## SUPPLIED INFORMATION

□ □ □ □

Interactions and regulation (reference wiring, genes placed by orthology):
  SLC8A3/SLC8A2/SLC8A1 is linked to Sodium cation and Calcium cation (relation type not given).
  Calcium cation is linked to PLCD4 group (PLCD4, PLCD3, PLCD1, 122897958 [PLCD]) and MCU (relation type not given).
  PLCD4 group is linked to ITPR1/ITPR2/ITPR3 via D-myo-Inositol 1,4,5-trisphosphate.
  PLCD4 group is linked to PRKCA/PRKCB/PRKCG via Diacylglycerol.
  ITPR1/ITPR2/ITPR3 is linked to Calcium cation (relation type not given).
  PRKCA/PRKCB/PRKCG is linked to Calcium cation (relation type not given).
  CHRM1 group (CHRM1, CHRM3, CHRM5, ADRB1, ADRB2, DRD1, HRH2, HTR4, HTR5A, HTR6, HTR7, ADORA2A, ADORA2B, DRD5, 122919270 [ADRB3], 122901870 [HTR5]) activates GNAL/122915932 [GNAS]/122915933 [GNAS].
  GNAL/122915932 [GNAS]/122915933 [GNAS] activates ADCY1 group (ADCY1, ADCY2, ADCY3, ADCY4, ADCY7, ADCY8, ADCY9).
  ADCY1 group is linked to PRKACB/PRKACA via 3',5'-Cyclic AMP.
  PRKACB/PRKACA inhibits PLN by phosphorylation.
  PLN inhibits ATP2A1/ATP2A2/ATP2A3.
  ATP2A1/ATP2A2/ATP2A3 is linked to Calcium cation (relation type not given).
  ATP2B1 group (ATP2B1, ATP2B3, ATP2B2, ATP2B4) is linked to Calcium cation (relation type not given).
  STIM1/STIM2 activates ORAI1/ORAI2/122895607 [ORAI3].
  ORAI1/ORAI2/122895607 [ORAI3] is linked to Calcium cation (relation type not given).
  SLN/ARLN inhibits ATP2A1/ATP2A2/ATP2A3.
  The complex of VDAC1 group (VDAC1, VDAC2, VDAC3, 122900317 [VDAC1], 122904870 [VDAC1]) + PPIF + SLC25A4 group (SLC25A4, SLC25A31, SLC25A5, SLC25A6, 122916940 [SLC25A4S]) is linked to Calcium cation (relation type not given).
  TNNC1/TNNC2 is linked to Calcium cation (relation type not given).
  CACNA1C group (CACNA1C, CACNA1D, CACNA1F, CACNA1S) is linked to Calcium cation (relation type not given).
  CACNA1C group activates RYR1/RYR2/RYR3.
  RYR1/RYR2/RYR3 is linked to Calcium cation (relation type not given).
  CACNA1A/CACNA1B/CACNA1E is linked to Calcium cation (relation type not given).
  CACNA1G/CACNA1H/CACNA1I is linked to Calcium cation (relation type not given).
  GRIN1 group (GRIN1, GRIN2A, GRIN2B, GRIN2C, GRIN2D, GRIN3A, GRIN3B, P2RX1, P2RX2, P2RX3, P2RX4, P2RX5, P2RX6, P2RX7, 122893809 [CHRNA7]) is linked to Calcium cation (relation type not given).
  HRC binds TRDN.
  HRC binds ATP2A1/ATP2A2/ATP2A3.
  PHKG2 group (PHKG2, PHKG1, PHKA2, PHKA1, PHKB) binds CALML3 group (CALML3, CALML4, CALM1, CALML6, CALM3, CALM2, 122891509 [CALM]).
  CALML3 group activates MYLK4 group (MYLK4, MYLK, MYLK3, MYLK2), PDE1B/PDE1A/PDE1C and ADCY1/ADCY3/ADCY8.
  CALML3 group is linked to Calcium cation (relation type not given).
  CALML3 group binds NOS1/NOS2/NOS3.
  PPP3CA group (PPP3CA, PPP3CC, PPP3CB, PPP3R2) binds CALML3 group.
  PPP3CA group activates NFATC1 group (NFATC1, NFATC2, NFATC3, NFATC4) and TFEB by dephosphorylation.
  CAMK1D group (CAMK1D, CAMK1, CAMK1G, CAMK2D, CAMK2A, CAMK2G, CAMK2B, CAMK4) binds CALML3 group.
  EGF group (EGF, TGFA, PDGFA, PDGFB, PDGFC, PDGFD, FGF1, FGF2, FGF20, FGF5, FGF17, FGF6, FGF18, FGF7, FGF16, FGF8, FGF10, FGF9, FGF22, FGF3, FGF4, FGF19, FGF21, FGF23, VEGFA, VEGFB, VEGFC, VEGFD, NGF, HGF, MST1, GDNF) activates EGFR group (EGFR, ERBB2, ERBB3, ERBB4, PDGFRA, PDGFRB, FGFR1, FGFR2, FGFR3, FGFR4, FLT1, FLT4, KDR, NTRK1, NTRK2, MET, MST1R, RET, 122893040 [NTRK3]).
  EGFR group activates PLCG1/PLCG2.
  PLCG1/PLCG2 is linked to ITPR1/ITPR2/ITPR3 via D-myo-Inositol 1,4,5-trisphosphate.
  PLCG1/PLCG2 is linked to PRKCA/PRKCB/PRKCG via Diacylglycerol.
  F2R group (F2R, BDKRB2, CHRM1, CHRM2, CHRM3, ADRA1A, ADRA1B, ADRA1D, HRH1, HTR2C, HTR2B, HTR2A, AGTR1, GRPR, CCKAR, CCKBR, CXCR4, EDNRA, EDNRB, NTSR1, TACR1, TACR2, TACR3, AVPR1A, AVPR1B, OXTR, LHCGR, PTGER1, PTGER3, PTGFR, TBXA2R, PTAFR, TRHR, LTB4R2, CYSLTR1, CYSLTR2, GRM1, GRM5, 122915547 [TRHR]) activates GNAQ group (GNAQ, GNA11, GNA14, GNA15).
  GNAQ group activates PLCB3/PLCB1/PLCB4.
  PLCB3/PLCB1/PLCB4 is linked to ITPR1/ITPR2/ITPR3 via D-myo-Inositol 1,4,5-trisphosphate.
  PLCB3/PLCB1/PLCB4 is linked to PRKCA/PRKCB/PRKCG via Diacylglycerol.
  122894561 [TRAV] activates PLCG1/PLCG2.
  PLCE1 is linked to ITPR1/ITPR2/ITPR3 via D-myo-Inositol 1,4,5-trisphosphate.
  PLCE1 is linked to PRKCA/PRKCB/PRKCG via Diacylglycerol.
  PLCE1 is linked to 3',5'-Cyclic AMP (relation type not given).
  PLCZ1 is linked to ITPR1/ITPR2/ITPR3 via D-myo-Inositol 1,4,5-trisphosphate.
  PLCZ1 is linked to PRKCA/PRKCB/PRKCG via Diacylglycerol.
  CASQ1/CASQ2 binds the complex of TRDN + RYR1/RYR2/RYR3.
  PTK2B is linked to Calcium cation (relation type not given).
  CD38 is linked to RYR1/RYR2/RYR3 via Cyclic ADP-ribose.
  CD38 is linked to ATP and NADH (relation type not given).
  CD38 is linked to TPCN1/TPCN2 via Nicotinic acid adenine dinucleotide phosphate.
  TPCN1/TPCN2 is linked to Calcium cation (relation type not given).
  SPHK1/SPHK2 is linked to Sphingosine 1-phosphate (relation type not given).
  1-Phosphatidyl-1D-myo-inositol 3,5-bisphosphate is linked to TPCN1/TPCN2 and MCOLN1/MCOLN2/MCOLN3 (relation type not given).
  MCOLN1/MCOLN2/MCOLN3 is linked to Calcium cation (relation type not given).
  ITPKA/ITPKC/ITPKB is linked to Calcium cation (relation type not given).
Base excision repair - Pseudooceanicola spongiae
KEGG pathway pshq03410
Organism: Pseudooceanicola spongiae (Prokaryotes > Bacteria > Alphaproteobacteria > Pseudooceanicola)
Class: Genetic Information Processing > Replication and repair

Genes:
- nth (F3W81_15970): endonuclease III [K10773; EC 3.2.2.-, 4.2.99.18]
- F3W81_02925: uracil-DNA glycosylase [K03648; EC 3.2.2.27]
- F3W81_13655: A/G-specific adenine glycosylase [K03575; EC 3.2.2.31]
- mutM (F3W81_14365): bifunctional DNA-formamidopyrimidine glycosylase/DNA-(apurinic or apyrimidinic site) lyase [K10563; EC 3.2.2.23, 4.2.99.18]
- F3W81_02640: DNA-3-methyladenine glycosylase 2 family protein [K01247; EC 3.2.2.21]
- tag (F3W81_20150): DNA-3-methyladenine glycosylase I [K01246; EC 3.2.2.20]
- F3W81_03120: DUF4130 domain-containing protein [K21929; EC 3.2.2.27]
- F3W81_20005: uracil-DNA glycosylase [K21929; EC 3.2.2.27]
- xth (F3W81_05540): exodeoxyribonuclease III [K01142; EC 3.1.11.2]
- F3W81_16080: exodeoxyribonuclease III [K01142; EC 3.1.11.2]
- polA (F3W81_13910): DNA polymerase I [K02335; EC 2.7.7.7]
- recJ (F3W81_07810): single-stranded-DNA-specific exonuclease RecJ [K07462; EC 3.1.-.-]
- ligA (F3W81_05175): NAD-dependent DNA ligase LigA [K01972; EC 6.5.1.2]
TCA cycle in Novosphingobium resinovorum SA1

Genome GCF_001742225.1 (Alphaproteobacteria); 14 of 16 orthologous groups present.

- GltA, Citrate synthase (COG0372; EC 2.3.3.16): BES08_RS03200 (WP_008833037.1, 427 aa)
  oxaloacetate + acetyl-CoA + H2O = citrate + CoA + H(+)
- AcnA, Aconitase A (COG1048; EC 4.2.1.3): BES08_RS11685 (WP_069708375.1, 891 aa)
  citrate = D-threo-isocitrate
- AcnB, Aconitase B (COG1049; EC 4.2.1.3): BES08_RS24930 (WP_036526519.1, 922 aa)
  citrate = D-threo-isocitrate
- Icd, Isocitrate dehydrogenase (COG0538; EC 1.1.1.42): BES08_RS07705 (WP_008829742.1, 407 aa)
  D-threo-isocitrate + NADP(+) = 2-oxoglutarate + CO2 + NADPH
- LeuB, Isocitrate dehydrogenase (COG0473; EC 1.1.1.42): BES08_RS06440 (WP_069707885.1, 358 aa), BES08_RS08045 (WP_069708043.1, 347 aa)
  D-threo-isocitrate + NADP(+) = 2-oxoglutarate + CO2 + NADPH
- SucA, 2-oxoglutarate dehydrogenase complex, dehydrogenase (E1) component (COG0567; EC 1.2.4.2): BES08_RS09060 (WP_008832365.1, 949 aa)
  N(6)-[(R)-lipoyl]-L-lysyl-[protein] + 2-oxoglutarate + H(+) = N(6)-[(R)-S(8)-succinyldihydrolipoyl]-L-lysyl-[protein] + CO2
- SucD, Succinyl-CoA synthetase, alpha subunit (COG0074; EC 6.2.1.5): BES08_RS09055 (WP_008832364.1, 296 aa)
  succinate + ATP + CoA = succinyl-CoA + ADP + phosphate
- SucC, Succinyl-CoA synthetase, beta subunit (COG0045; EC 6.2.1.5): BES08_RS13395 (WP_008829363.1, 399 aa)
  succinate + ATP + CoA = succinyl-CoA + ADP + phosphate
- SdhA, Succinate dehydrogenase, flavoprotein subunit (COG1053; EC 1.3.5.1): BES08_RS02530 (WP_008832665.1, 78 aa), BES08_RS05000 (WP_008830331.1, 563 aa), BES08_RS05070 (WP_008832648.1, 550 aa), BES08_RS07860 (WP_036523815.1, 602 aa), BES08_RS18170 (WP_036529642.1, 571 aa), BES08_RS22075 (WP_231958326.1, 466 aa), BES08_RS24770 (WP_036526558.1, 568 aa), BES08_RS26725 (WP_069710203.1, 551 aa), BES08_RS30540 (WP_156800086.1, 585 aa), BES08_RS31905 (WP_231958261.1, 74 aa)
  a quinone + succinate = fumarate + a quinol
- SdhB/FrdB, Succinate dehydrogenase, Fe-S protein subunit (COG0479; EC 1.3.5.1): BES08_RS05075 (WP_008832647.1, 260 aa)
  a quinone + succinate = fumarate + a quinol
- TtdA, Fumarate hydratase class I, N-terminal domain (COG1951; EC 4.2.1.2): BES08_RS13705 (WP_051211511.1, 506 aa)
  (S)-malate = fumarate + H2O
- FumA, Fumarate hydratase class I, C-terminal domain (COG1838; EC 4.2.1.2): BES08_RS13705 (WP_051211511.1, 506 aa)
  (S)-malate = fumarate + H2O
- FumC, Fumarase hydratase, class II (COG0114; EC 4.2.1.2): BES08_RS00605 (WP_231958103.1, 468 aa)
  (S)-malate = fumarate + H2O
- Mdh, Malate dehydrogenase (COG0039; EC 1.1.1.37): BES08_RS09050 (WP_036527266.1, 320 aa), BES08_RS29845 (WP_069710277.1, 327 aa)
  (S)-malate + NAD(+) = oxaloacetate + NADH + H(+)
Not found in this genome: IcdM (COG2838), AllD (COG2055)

□ □ □ □

## WORK TO BE COMPLETED
In the entries above, find the line with "CACNA1C group activates RYR1/RYR2/RYR3." and the line with "CACNA1G/CACNA1H/CACNA1I is linked", then restate word for word both of them and every line between, with nothing more.

## YOUR RESPONSE
  CACNA1C group activates RYR1/RYR2/RYR3.
  RYR1/RYR2/RYR3 is linked to Calcium cation (relation type not given).
  CACNA1A/CACNA1B/CACNA1E is linked to Calcium cation (relation type not given).
  CACNA1G/CACNA1H/CACNA1I is linked to Calcium cation (relation type not given).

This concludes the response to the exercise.